| Task goal |
Taking the line with "(3) 3-Phospho-D-glyceroyl phosphate" as the first and the line with "(5) D-Glyceraldehyde 3-phosphate" as the last, set down exactly every line in that range from the entries below, and no more.

=== Dataset extract ===

Cardiolipin Biosynthesis CL(13:0/a-15:0/a-17:0/24:0) (SMP0623895)

Organism: Rattus norvegicus
Category: Metabolite Pathway / Metabolic
Propagated by homology from SMP0196603

Description:
Cardiolipin (CL) is an important component of the inner mitochondrial membrane where it constitutes about 20% of the total lipid composition. It is essential for the optimal function of numerous enzymes that are involved in mitochondrial energy metabolism (Wikipedia). Cardiolipin biosynthesis occurs mainly in the mitochondria, but there also exists an alternative synthesis route for CDP-diacylglycerol that takes place in the endoplasmic reticulum. This second route may supplement this pathway. All membrane-localized enzymes are coloured dark green in the image. First, dihydroxyacetone phosphate (or glycerone phosphate) from glycolysis is used by the cytosolic enzyme glycerol-3-phosphate dehydrogenase [NAD(+)] to synthesize sn-glycerol 3-phosphate. Second, the mitochondrial outer membrane enzyme glycerol-3-phosphate acyltransferase esterifies an acyl-group to the sn-1 position of sn-glycerol 3-phosphate to form 1-acyl-sn-glycerol 3-phosphate (lysophosphatidic acid or LPA). Third, the enzyme 1-acyl-sn-glycerol-3-phosphate acyltransferase converts LPA into phosphatidic acid (PA or 1,2-diacyl-sn-glycerol 3-phosphate) by esterifying an acyl-group to the sn-2 position of the glycerol backbone. PA is then transferred to the inner mitochondrial membrane to continue cardiolipin synthesis. Fourth, magnesium-dependent phosphatidate cytidylyltransferase catalyzes the conversion of PA into CDP-diacylglycerol. Fifth, CDP-diacylglycerol--glycerol-3-phosphate 3-phosphatidyltransferase synthesizes phosphatidylglycerophosphate (PGP). Sixth, phosphatidylglycerophosphatase and protein-tyrosine phosphatase dephosphorylates PGP to form phosphatidylglycerol (PG). Last, cardiolipin synthase catalyzes the synthesis of cardiolipin by transferring a phosphatidyl group from a second CDP-diacylglycerol to PG. It requires a divalent metal cation cofactor.

References:
PMID 15057822, PMID 22673903, PMID 15489334, PMID 15632090
## Reductive pentose phosphate cycle (Calvin cycle) (module M00165, partly present)
(1) CO2 + D-Ribulose 1,5-bisphosphate => 3-Phospho-D-glycerate. Reaction R00024. No gene of this genome is placed on this step.
(2) 3-Phospho-D-glycerate <=> 3-Phospho-D-glyceroyl phosphate. Reaction R01512 (Hipma_0158), as in step 3 of module M00002.
(3) 3-Phospho-D-glyceroyl phosphate <=> D-Glyceraldehyde 3-phosphate. Reaction R01061 (Hipma_0157), as in step 2 of module M00002.
(4) D-Glyceraldehyde 3-phosphate <=> Glycerone phosphate. Reaction R01015 (Hipma_0159), as in step 1 of module M00002.
(5) D-Glyceraldehyde 3-phosphate + Glycerone phosphate <=> D-Fructose 1,6-bisphosphate. D-Fructose 1,6-bisphosphate <=> Glycerone phosphate + D-Glyceraldehyde 3-phosphate (R01068, EC 4.1.2.13). Catalysed by fructose-bisphosphate aldolase, class II: Hipma_1172.
(6) D-Fructose 1,6-bisphosphate => D-Fructose 6-phosphate. D-Fructose 1,6-bisphosphate + H2O <=> D-Fructose 6-phosphate + Orthophosphate (R00762, EC 3.1.3.11). Catalysed by fructose-1,6-bisphosphatase I: Hipma_0344.
(7) D-Fructose 6-phosphate + D-Glyceraldehyde 3-phosphate <=> D-Erythrose 4-phosphate + D-Xylulose 5-phosphate. Reaction R01067 (Hipma_0011, Hipma_0012), as in step 1 of module M00007.
(8) D-Erythrose 4-phosphate + Glycerone phosphate => Sedoheptulose 1,7-bisphosphate. Sedoheptulose 1,7-bisphosphate <=> Glycerone phosphate + D-Erythrose 4-phosphate (R01829, EC 4.1.2.13). Catalysed by fructose-bisphosphate aldolase, class II: Hipma_1172.
(9) From the product of step 7: D-Erythrose 4-phosphate + D-Fructose 6-phosphate <=> Sedoheptulose 7-phosphate + D-Glyceraldehyde 3-phosphate. Reaction R08575 (Hipma_0562), as in step 2 of module M00007.
(10) From the product of step 8: Sedoheptulose 1,7-bisphosphate => Sedoheptulose 7-phosphate. Reaction R01845. No gene of this genome is placed on this step.
(11) Sedoheptulose 7-phosphate + D-Glyceraldehyde 3-phosphate <=> D-Ribose 5-phosphate + D-Xylulose 5-phosphate. Reaction R01641 (Hipma_0011, Hipma_0012), as in step 3 of module M00007.
(12) D-Ribose 5-phosphate <=> D-Ribulose 5-phosphate. Reaction R01056 (Hipma_1307), as in step 5 of module M00007.
(13) From the product of step 11: D-Xylulose 5-phosphate <=> D-Ribulose 5-phosphate. Reaction R01529 (Hipma_0278), as in step 4 of module M00007.
(14) D-Ribulose 5-phosphate => D-Ribulose 1,5-bisphosphate. Reaction R01523. No gene of this genome is placed on this step.

## Glycolysis (Embden-Meyerhof pathway), glucose => pyruvate (module M00001, partly present)
(1) alpha-D-Glucose => alpha-D-Glucose 6-phosphate. Reaction R01786 or R02189 or R09085. No gene of this genome is placed on this step.
(2) alpha-D-Glucose 6-phosphate <=> D-Fructose 6-phosphate (R13199, EC 5.3.1.9). Catalysed by glucose-6-phosphate isomerase: Hipma_1170.
(3) D-Fructose 6-phosphate => D-Fructose 1,6-bisphosphate. ATP + D-Fructose 6-phosphate <=> ADP + D-Fructose 1,6-bisphosphate (R00756, EC 2.7.1.11). Catalysed by 6-phosphofructokinase 1: Hipma_0795.
(4) D-Fructose 1,6-bisphosphate <=> Glycerone phosphate + D-Glyceraldehyde 3-phosphate. Reaction R01068 (Hipma_1172), as in step 5 of module M00165.
(5) Glycerone phosphate <=> D-Glyceraldehyde 3-phosphate. Reaction R01015 (Hipma_0159), as in step 1 of module M00002.
(6) D-Glyceraldehyde 3-phosphate <=> 3-Phospho-D-glyceroyl phosphate. Reaction R01061 (Hipma_0157), as in step 2 of module M00002.
(7) 3-Phospho-D-glyceroyl phosphate <=> 3-Phospho-D-glycerate. Reaction R01512 (Hipma_0158), as in step 3 of module M00002.
(8) 3-Phospho-D-glycerate <=> 2-Phospho-D-glycerate. Reaction R01518 (Hipma_0839, Hipma_0199), as in step 4 of module M00002.
(9) 2-Phospho-D-glycerate <=> Phosphoenolpyruvate. Reaction R00658 (Hipma_0808), as in step 5 of module M00002.
(10) Phosphoenolpyruvate => Pyruvate. Reaction R00200 (Hipma_0462), as in step 6 of module M00002.

## Reductive citrate cycle (Arnon-Buchanan cycle) (module M00173, partly present)
(1) Acetyl-CoA <=> Pyruvate. 2 Reduced ferredoxin + Acetyl-CoA + CO2 + 2 H+ <=> 2 Oxidized ferredoxin + Pyruvate + CoA (R01196, EC 1.2.7.1, 1.2.7.11). Catalysed by pyruvate ferredoxin oxidoreductase alpha subunit: Hipma_0589; pyruvate ferredoxin oxidoreductase beta subunit: Hipma_0588; pyruvate ferredoxin oxidoreductase delta subunit: Hipma_0590; pyruvate ferredoxin oxidoreductase gamma subunit: Hipma_0591; 2-oxoglutarate/2-oxoacid ferredoxin oxidoreductase subunit alpha: Hipma_1532; 2-oxoglutarate/2-oxoacid ferredoxin oxidoreductase subunit beta: Hipma_1531; 2-oxoisovalerate/pyruvate ferredoxin oxidoreductase gamma subunit: Hipma_0796.
(2) Pyruvate => Phosphoenolpyruvate. ATP + Pyruvate + H2O <=> AMP + Phosphoenolpyruvate + Orthophosphate (R00199, EC 2.7.9.2). Catalysed by pyruvate, water dikinase: Hipma_0076.
(3) Phosphoenolpyruvate => Oxaloacetate. Reaction R00345. No gene of this genome is placed on this step.
Alternative to steps 2-3: Pyruvate => Oxaloacetate. ATP + Pyruvate + HCO3- <=> ADP + Orthophosphate + Oxaloacetate (R00344, EC 6.4.1.1). Catalysed by pyruvate carboxylase: Hipma_0131.
(4) Oxaloacetate <=> (S)-Malate. Reaction R00342 (Hipma_0134), as in step 10 of module M00009.
(5) (S)-Malate <=> Fumarate. Reaction R01082 (Hipma_0135, Hipma_0136), as in step 9 of module M00009.
(6) Fumarate <=> Succinate. Reaction R02164 (Hipma_0139, Hipma_0140, Hipma_0137, Hipma_0138), as in step 8 of module M00009.
(7) Succinate <=> Succinyl-CoA. Reaction R00405 (Hipma_1409, Hipma_1410), as in step 7 of module M00009.
(8) Succinyl-CoA <=> 2-Oxoglutarate. Reaction R01197 (Hipma_1532, Hipma_1531, Hipma_1533, Hipma_1530), as in the alternative to steps 4-5 of module M00009.
(9) 2-Oxoglutarate <=> Isocitrate. Reaction R00267 (Hipma_1534), as in step 3 of module M00009.
(10) Isocitrate => cis-Aconitate. Reaction R01900 (Hipma_0218), as in step 2 of module M00009.
(11) cis-Aconitate => Citrate. Reaction R01325 (Hipma_0218), as in step 2 of module M00009.
(12) Citrate => (3S)-Citryl-CoA. Reaction R01322. No gene of this genome is placed on this step.
(13) (3S)-Citryl-CoA => Oxaloacetate + Acetyl-CoA. Reaction R00354. No gene of this genome is placed on this step.
Galactose metabolism in Halotalea alkalilenta
Subsystem of KBase model GCF_001648175.1, a genome-scale metabolic model of Halotalea alkalilenta. It holds 4 reactions and 5 genes.
The model file names no subsystems; reactions are grouped by the subsystem or pathway that their identifiers have in BiGG, VMH, KEGG or MetaCyc.

reaction | equation | compartment | EC | gene rule | PMID
ATP:D-tagatose-6-phosphate 1-phosphotransferase | ATP + D-Tagatose 6-phosphate <-> ADP + H+ + D-Tagatose 1,6-biphosphate | cytosol | 2.7.1.11, 2.7.1.144, 2.7.1.56 | A5892_RS06205 or A5892_RS10685 | -
UDPglucose 4-epimerase | UDP-glucose <-> UDP-galactose | cytosol | 5.1.3.2 | A5892_RS10190 | -
ATP:2-dehydro-3-deoxy-galactonokinase | ATP + 2-Dehydro-3-deoxy-D-galactonate <-> ADP + H+ + 2-Dehydro-3-deoxy-D-galactonate 6-phosphate | cytosol | 2.7.1.178, 2.7.1.58 | A5892_RS01460 | -
2-dehydro-3-deoxy-D-galactonate-6-phosphate D-glyceraldehyde-3-phosphate-lyase (pyruvate-forming) | 2-Dehydro-3-deoxy-D-galactonate 6-phosphate <-> Pyruvate + Glyceraldehyde3-phosphate | cytosol | 4.1.2.21, 4.1.2.55 | A5892_RS01450 | -

Genes: A5892_RS06205, A5892_RS10685, A5892_RS10190, A5892_RS01460, A5892_RS01450
Pathway: Efferocytosis - Aeromonas sp. CA23
KEGG pathway aero04148
Organism: Aeromonas sp. CA23 (Prokaryotes > Bacteria > other Gammaproteobacteria > Aeromonas)
Only part of this genome's gene assignments is listed here.
Class: Cellular Processes > Transport and catabolism

Genes
petA (CK910_07190): ubiquinol-cytochrome c reductase iron-sulfur subunit [K00411; EC 7.1.1.8]
CK910_21965: type III PLP-dependent enzyme [K01581; EC 4.1.1.17]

===

| Response to this task |
(3) 3-Phospho-D-glyceroyl phosphate <=> D-Glyceraldehyde 3-phosphate. Reaction R01061 (Hipma_0157), as in step 2 of module M00002.
(4) D-Glyceraldehyde 3-phosphate <=> Glycerone phosphate. Reaction R01015 (Hipma_0159), as in step 1 of module M00002.
(5) D-Glyceraldehyde 3-phosphate + Glycerone phosphate <=> D-Fructose 1,6-bisphosphate. D-Fructose 1,6-bisphosphate <=> Glycerone phosphate + D-Glyceraldehyde 3-phosphate (R01068, EC 4.1.2.13). Catalysed by fructose-bisphosphate aldolase, class II: Hipma_1172.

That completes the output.